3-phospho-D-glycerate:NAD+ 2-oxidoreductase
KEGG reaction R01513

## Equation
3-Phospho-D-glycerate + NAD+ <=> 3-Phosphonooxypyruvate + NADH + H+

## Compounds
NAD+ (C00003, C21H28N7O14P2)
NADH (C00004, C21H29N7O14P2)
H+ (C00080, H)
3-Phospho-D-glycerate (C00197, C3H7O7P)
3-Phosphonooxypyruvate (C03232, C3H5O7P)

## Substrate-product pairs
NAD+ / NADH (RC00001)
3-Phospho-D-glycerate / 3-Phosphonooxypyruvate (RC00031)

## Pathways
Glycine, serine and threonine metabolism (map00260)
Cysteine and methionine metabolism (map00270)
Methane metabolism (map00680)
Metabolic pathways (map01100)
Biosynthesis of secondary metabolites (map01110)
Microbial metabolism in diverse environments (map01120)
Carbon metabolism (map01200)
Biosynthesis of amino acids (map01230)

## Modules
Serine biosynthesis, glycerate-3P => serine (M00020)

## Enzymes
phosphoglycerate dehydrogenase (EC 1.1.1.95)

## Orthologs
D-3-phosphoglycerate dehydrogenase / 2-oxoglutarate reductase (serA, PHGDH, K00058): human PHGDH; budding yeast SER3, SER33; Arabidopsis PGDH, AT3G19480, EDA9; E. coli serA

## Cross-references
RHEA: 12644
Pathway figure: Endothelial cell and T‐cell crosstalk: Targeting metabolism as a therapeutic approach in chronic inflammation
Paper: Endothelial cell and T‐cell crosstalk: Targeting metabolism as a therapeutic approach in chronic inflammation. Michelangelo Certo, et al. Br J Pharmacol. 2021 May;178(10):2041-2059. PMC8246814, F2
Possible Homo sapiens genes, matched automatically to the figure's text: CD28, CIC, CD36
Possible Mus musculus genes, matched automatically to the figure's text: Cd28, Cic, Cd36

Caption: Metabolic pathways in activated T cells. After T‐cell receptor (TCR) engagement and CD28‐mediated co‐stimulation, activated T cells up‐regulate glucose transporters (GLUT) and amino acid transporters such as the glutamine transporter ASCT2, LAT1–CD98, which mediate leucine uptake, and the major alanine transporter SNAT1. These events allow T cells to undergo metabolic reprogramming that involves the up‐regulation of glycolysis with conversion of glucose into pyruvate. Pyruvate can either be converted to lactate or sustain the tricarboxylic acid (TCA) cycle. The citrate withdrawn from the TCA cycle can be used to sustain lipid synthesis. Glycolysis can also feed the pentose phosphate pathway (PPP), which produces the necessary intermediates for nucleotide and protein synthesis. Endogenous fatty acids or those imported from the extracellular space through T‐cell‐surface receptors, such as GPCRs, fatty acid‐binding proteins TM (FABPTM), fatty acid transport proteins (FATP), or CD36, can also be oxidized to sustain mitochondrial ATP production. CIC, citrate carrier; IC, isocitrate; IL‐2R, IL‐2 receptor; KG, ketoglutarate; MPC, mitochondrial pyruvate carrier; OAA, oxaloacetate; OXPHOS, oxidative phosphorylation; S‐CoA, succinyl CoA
==========
**What the task asks:** What lines in the data hold the word "metabolism"? Return them.

**Result for this task:**
Glycine, serine and threonine metabolism (map00260)
Cysteine and methionine metabolism (map00270)
Methane metabolism (map00680)
Microbial metabolism in diverse environments (map01120)
Carbon metabolism (map01200)
Pathway figure: Endothelial cell and T‐cell crosstalk: Targeting metabolism as a therapeutic approach in chronic inflammation
Paper: Endothelial cell and T‐cell crosstalk: Targeting metabolism as a therapeutic approach in chronic inflammation. Michelangelo Certo, et al. Br J Pharmacol. 2021 May;178(10):2041-2059. PMC8246814, F2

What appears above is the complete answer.